HYDROCHEMICAL EVOLUTION OF Ca AND Mg IN A SILICATES-DOMINATED BASIN: EVIDENCE FROM MULTIPLE METAL ISOTOPES

The flow paths of groundwater control groundwater age and determine the spatial distribution of its chemical components. In many basins, young groundwater in the recharge area is rich in Ca²⁺ and Mg²⁺, while groundwater in the discharge area is enriched in Na⁺ and depleted in Ca²⁺and Mg²⁺. It is widely known that the dissolution rates of carbonates far exceed those of silicates, leading to the assumption that silicates' contribution to Ca²⁺ and Mg²⁺ in groundwater is negligible.

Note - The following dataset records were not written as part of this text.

Proteins that act on one lipid class (a kind of Ceramide), from SwissLipids.
SMILES: CCCCCCCCCCCCCC[C@@H](O)[C@@H](O)[C@H](CO)NC([*])=O

Proteins acting on it or on its members in Saccharomyces cerevisiae (strain ATCC 204508 / S288c) (Baker's yeast): LAG1 (Ceramide synthase LAG1), LAC1 (Ceramide synthase LAC1), YPC1 (Alkaline ceramidase YPC1), SUR2 (Sphingolipid C4-hydroxylase SUR2), ISC1 (Inositol phosphosphingolipids phospholipase C)
Proteins acting on it or on its members in Homo sapiens (Human): ACER3 (Alkaline ceramidase 3), DEGS2 (Sphingolipid delta(4)-desaturase/C4-monooxygenase DES2)
Proteins acting on it or on its members in Mycobacterium tuberculosis (strain ATCC 25618 / H37Rv): Rv0669c (Neutral ceramidase)
Proteins acting on it or on its members in Mus musculus (Mouse): Degs2 (Sphingolipid delta(4)-desaturase/C4-monooxygenase DES2)

Together, these records describe Ceramide (t18:0).
# FAM156A
Organism: Homo sapiens
Identifier: Q8NDB6
Protein name: Protein FAM156A/FAM156B

Regulation collected from pathway and interaction resources:
AR (Androgen receptor) regulates transcription of FAM156A [HTRIdb; PMID 20610535]
Binding partners, no direction known: MAGEA11 [HPRD, SPIKE; PMID 16189514]

Intercellular roles and location: intracellular, transmembrane
MYBPC3 (myosin binding protein C, cardiac)
Signalling relations curated in SPIKE. Organism: Homo sapiens.

- Interacts with: TRIM63 (Y2H) [PMID 18157088]; SMURF2 (Y2H) [PMID 18157088]; MYBPC3 (Y2H) [PMID 18201573]; MYBPC3 (Y2H) [PMID 18201573]
# Biotin--protein ligase (LOC534247 protein, LOC534247, UniProt A8E662)

Organism: not recorded

## Reactions catalysed
Adenosine triphosphate + Biotin => Biotinyl-5'-AMP + Pyrophosphate
Biotinyl-5'-AMP => Biotin-Carboxyl Carrying Protein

Conversely, studies focus on the would river water argue that silicate weathering significantly contributes to Ca²⁺ and Mg²⁺. Therefore, quantifying contribution from silicate weathering to Ca²⁺ and Mg²⁺ in groundwater is essential.

In the Ordos Basin in northwestern China, groundwater age varies from 10 years in the recharge area to about 10³ and 10⁴ years in shallow and deep discharge areas, respectively. Using Mg isotopes and various metal isotopes, this study identifies the processes controlling the release and removal of Ca²⁺ and Mg²⁺ during groundwater evolution. Groundwater in the recharge area exhibits δ⁷Li and δ⁴¹K values higher than those of the aquifer sandstone, indicating silicate weathering. A three end-member mixing model using Sr isotopes was established to calculate the contribution of silicate weathering to Ca²⁺ and Mg²⁺ release, showing it accounts for 45% of Ca²⁺ and 91% of Mg²⁺ release in young groundwater.

Mg isotopes reveal that in young groundwater in the recharge area (~10 yrs), Mg²⁺ was removed by clay formation, with a Mg removal rate of 53.77%. In the shallow discharge area (~10³ yrs), Mg removal is primarily controlled by adsorption, while in the deep discharge area (~10⁴ yrs), both adsorption and cation exchange control Mg removal, with rates of 22.26% and 10.17%, respectively. Thus, a three-stage Mg evolution, including clay formation, adsorption, and ion exchange, cumulatively remove nearly 90% of Mg. We also find that Ca²⁺ is removed by adsorption, ion exchange, and calcite precipitation during long-term groundwater circulation, with removal rates of 81.97%, 13.33%, and 0.80%, respectively. Our study enhances the understanding of hydrochemical evolution and elemental cycling in silicate-dominated aquifers.